Longitude: -4.5536 / 4°33'13"W

OS Eastings: 219517.102723

OS Northings: 84942.455934

OS Grid: SX195849

Mapcode National: GBR NB.964S

Mapcode Global: FRA 17BD.CSG

Entry Name: Wayside cross 660m north of Basil Farm

Scheduled Date: 22 March 1932

Last Amended: 19 March 1998

Source: Historic England

Source ID: 1018003

English Heritage Legacy ID: 30440

County: Cornwall

Civil Parish: St. Clether

Traditional County: Cornwall

Lieutenancy Area (Ceremonial County): Cornwall

Church of England Parish: St Clether

Church of England Diocese: Truro


The monument includes a medieval wayside cross situated beside the River Inney
to the north of Basil Farm.
The wayside cross survives as an upright shaft with a round, `wheel' head. The
cross is unusually carved from slate, and is the only known example of a slate
cross in Cornwall. The overall height of the monument is 1.73m. The principal
faces are orientated north east-south west. The head is 0.51m wide, and the
north east face is decorated with a relief equal limbed cross, the upper limb
having been eroded away. The south west face is plain. At the neck are two
rounded projections, one on either side of the shaft. The shaft measures 0.41m
wide at the base, tapering to 0.35m at the neck, and is 0.16m thick.
This wayside cross which is Listed Grade II, is located on a level area of
land close to the River Inney. It was erected in this position in 1893 by the
then landowner, Mr. Venning of Basil. Prior to its re-erection, the cross had
been built into a rough stone wall on the river bank, close to Tarret Bridge.
It is believed that the cross is probably close to its original location, and
that it marked the route to St Clether Church via the holy well and chapel. It
may also have marked a safe fording place across the River Inney.

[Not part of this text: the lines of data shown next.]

# Arotinoid acid

Organism: Homo sapiens
Source: Probes & Drugs

Targets (31):
- ALDH1A1 (aldehyde dehydrogenase 1 family member A1): biochemical pActivity 4.44
- BLM (BLM RecQ like helicase): biochemical pActivity 4.4
- CHRM1 (cholinergic receptor muscarinic 1): biochemical pActivity 7.05
- CYP1A2 (cytochrome P450 family 1 subfamily A member 2): biochemical pActivity 4.5
- CYP26A1 (cytochrome P450 family 26 subfamily A member 1): biochemical pActivity 5.25
- CYP2C19 (cytochrome P450 family 2 subfamily C member 19): biochemical pActivity 5.4
- CYP2D6 (cytochrome P450 family 2 subfamily D member 6 (gene/pseudogene)): biochemical pActivity 7.9
- CYP3A4 (cytochrome P450 family 3 subfamily A member 4): biochemical pActivity 5.43
- FBXO3 (F-box protein 3): biochemical pActivity 4.6
- GMNN (geminin DNA replication inhibitor): biochemical pActivity 4.95
- HSD17B10 (hydroxysteroid 17-beta dehydrogenase 10): biochemical pActivity 4.6
- KDM4E (lysine demethylase 4E): biochemical pActivity 4.8
- LEF: biochemical pActivity 4.5
- LMNA (lamin A/C): biochemical pActivity 4.53
- MTOR (mechanistic target of rapamycin kinase): cellular pActivity 6.28
- NFKB1 (nuclear factor kappa B subunit 1): biochemical pActivity 5.0
- NFO: biochemical pActivity 5.0
- NPC1 (NPC intracellular cholesterol transporter 1): biochemical pActivity 5.09
- NPSR1 (neuropeptide S receptor 1): biochemical pActivity 4.9
- PMP22 (peripheral myelin protein 22): biochemical pActivity 4.07
- POLB (DNA polymerase beta): biochemical pActivity 4.45
- RAB9A (RAB9A, member RAS oncogene family): biochemical pActivity 5.05
- RARA (retinoic acid receptor alpha): agonist; biochemical pActivity 7.44; cellular pActivity 8.11
- RARB (retinoic acid receptor beta): agonist, inhibitor; biochemical pActivity 8.0; cellular pActivity 8.52
- RARG (retinoic acid receptor gamma): agonist; biochemical pActivity 7.82; cellular pActivity 8.7
- RECQL (RecQ like helicase): biochemical pActivity 4.95
- RORC (RAR related orphan receptor C): biochemical pActivity 5.03; cellular pActivity 5.05
- RXRA (retinoid X receptor alpha): biochemical pActivity 5.0
- THPO (thrombopoietin): biochemical pActivity 5.0
- TP53 (tumor protein p53): biochemical pActivity 4.4
- USP2 (ubiquitin specific peptidase 2): biochemical pActivity 4.73
Cowpox virus CPXV074 protein (gene: CPXV074 CDS)
Homo sapiens, Enrichr library Virus-Host PPI P-HIPSTer 2020

Set type: human proteins that interact, or are predicted to interact, with a virus or viral protein
Resource: http://phipster.org/

Genes (9):
- PTK2 (protein tyrosine kinase 2)
- PTK2B (protein tyrosine kinase 2 beta)
- SFN (stratifin)
- YWHAB (tyrosine 3-monooxygenase/tryptophan 5-monooxygenase activation protein beta)
- YWHAE (tyrosine 3-monooxygenase/tryptophan 5-monooxygenase activation protein epsilon)
- YWHAG (tyrosine 3-monooxygenase/tryptophan 5-monooxygenase activation protein gamma)
- YWHAH (tyrosine 3-monooxygenase/tryptophan 5-monooxygenase activation protein eta)
- YWHAQ (tyrosine 3-monooxygenase/tryptophan 5-monooxygenase activation protein theta)
- YWHAZ (tyrosine 3-monooxygenase/tryptophan 5-monooxygenase activation protein zeta)
Organism: Mus musculus
Source: miEAA, GO Annotations indirect mature

microRNAs (9):
- mmu-miR-5101
- mmu-miR-24-3p
- mmu-miR-466l-5p
- mmu-miR-340-5p
- mmu-miR-466k
- mmu-miR-132-3p
- mmu-miR-145a-5p
- mmu-miR-466d-5p
- mmu-miR-466i-5p

microRNA set: cellular response to corticotropin-releasing hormone stimulus (GO:0071376)
# excess paternal pronucleus variant centrosome early emb

Organism: Caenorhabditis elegans
Source: WormBase phenotype annotations

More than one paternal pronucleus is present in the inviable one-cell embryo or there is a defect in centrosome structure.

Genes whose perturbation gives this phenotype (2):
- ima-2 (Importin subunit alpha-2): (RNAi) WBPaper00005599
- syf-1 (Pre-mRNA-splicing factor SYF1): (RNAi) WBPaper00005599

Identifier: WBPhenotype:0001166
Parent terms: is a excess pronucleus early emb
# chromatin remodeling

Organism: Mus musculus
Source: miEAA, miRPathDB GO Biological process mature

microRNAs (4):
mmu-miR-222-3p, mmu-miR-1a-3p, mmu-miR-2861, mmu-miR-206-3p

The site of the monument is shown on the attached map extract.
It includes a 2 metre boundary around the archaeological features,
considered to be essential for the monument's support and preservation.

Source: Historic England

Reasons for Scheduling

Wayside crosses are one of several types of Christian cross erected during the
medieval period, mostly from the 9th to 15th centuries AD. In addition to
serving the function of reiterating and reinforcing the Christian faith
amongst those who passed the cross and of reassuring the traveller, wayside
crosses often fulfilled a role as waymarkers, especially in difficult and
otherwise unmarked terrain. The crosses might be on regularly used routes
linking ordinary settlements or on routes having a more specifically religious
function, including those providing access to religious sites for parishioners
and funeral processions, or marking long-distance routes frequented on
Over 350 wayside crosses are known nationally, concentrated in south west
England throughout Cornwall and on Dartmoor where they form the commonest type
of stone cross. A small group also occurs on the North York Moors. Relatively
few examples have been recorded elsewhere and these are generally confined to
remote moorland locations.
Outside Cornwall almost all wayside crosses take the form of a `Latin' cross,
in which the cross-head itself is shaped within the projecting arms of an
unenclosed cross. In Cornwall wayside crosses vary considerably in form and
decoration. The commonest type includes a round, or `wheel', head on the faces
of which various forms of cross or related designs were carved in relief or
incised, the spaces between the cross arms possibly pierced. The design was
sometimes supplemented with a relief figure of Christ and the shaft might bear
decorative panels and motifs. Less common forms in Cornwall include the
`Latin' cross and, much rarer, the simple slab with a low relief cross on both
faces. Rare examples of wheel-head and slab-form crosses also occur within the
North York Moors group. Most wayside crosses have either a simple socketed
base or show no evidence for a separate base at all.
Wayside crosses contribute significantly to our understanding of medieval
religious customs and sculptural traditions and to our knowledge of medieval
routeways and settlement patterns. All wayside crosses which survive as earth-
fast monuments, except those which are extremely damaged and removed from
their original locations, are considered worthy of protection.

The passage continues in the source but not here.